§ Task objective
Provide again, from the entries below, every line from the one containing "KEGG R00435" through the one containing "- LOC103644768 (tetratricopeptide", exactly as written, and no other line.

§ Input records
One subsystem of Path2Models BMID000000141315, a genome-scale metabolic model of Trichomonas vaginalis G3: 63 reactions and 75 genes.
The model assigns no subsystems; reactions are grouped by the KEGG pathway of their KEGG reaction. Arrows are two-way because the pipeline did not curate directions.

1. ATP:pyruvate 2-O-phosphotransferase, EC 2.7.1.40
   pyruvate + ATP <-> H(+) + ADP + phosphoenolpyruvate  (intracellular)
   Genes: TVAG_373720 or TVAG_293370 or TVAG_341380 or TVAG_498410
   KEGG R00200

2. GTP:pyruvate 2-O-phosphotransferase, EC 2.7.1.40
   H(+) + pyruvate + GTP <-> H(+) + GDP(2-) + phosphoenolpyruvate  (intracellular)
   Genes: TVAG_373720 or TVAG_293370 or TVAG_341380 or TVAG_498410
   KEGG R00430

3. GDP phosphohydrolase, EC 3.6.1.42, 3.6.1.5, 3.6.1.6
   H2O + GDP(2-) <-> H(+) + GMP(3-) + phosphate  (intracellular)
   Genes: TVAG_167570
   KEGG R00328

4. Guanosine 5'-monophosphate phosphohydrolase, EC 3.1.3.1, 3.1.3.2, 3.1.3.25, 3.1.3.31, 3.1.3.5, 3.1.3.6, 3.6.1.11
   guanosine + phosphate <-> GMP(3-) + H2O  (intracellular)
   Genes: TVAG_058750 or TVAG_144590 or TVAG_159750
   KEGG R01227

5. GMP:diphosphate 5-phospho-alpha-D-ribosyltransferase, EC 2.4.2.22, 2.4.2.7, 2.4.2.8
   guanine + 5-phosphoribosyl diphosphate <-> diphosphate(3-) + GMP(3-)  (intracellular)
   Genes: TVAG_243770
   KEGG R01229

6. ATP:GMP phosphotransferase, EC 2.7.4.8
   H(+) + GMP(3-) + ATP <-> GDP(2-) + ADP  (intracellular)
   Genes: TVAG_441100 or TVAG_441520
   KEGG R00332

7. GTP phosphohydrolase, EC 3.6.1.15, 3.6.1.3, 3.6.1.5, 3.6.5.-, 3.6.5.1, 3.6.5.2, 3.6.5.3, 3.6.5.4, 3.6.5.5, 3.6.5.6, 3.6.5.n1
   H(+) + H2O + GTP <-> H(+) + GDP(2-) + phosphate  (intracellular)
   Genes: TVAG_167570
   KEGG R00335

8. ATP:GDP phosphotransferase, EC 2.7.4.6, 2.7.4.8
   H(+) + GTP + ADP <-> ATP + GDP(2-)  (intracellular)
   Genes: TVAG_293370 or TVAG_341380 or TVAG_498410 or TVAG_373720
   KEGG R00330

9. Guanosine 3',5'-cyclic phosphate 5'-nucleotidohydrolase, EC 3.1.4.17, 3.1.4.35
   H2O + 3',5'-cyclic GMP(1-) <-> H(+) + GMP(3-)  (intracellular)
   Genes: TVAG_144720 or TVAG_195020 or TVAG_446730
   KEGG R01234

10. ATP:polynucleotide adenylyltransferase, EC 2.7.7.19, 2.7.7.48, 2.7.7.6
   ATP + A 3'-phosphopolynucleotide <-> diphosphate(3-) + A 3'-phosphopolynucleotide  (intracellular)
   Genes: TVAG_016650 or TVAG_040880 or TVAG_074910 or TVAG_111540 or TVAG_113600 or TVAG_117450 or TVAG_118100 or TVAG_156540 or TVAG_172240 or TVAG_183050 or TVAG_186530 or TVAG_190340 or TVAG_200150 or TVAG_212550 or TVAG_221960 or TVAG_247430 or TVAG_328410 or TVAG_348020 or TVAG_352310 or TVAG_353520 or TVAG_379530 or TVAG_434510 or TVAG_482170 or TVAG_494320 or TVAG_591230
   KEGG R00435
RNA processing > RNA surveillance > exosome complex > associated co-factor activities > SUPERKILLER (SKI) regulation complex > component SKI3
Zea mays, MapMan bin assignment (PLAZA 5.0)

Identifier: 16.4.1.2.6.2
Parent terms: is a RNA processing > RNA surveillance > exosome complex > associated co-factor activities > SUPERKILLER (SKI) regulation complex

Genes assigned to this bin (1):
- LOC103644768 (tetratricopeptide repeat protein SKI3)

* * *

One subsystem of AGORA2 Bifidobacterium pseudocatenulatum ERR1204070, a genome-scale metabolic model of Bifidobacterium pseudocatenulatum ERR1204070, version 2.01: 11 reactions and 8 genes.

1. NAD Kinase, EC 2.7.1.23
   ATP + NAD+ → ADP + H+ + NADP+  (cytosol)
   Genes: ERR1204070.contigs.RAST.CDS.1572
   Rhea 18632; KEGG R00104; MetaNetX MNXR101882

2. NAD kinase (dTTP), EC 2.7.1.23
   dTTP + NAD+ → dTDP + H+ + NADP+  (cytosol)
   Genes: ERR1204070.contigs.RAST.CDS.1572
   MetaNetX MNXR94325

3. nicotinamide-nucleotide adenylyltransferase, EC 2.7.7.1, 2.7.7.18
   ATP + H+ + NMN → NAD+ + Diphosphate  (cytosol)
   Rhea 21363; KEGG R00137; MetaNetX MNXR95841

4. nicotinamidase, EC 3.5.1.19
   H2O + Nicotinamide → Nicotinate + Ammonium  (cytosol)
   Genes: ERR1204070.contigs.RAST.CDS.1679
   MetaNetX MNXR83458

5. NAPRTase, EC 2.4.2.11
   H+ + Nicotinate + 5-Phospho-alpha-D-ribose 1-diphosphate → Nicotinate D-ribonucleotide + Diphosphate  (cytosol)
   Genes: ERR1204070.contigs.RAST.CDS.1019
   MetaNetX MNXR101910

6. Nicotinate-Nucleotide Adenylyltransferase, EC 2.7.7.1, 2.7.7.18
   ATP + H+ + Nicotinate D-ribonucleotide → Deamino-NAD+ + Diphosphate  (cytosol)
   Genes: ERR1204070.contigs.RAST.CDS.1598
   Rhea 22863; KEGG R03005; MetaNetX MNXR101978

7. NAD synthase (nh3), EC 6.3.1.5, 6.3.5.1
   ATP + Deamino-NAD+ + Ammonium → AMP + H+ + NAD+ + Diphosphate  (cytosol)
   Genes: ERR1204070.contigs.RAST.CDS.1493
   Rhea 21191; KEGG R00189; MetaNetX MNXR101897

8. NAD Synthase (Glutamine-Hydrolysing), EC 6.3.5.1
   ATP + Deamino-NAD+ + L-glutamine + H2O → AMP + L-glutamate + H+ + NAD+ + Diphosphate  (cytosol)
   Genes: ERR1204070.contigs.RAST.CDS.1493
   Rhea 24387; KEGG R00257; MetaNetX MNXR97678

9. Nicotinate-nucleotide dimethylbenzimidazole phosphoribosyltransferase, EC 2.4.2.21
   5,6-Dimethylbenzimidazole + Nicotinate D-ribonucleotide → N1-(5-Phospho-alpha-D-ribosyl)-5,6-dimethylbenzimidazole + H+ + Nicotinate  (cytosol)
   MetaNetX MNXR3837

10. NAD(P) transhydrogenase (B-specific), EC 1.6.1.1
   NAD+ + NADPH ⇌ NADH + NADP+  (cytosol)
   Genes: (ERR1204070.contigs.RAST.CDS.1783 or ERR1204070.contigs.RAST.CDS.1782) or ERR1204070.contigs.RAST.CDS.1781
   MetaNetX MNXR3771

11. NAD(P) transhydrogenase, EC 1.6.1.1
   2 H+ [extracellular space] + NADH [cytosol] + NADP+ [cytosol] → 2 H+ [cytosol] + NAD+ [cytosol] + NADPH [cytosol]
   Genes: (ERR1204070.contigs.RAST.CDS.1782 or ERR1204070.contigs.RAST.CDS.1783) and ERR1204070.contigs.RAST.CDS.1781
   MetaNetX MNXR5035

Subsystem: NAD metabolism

§ Exercise solution
   KEGG R00435
RNA processing > RNA surveillance > exosome complex > associated co-factor activities > SUPERKILLER (SKI) regulation complex > component SKI3
Zea mays, MapMan bin assignment (PLAZA 5.0)

Identifier: 16.4.1.2.6.2
Parent terms: is a RNA processing > RNA surveillance > exosome complex > associated co-factor activities > SUPERKILLER (SKI) regulation complex

Genes assigned to this bin (1):
- LOC103644768 (tetratricopeptide repeat protein SKI3)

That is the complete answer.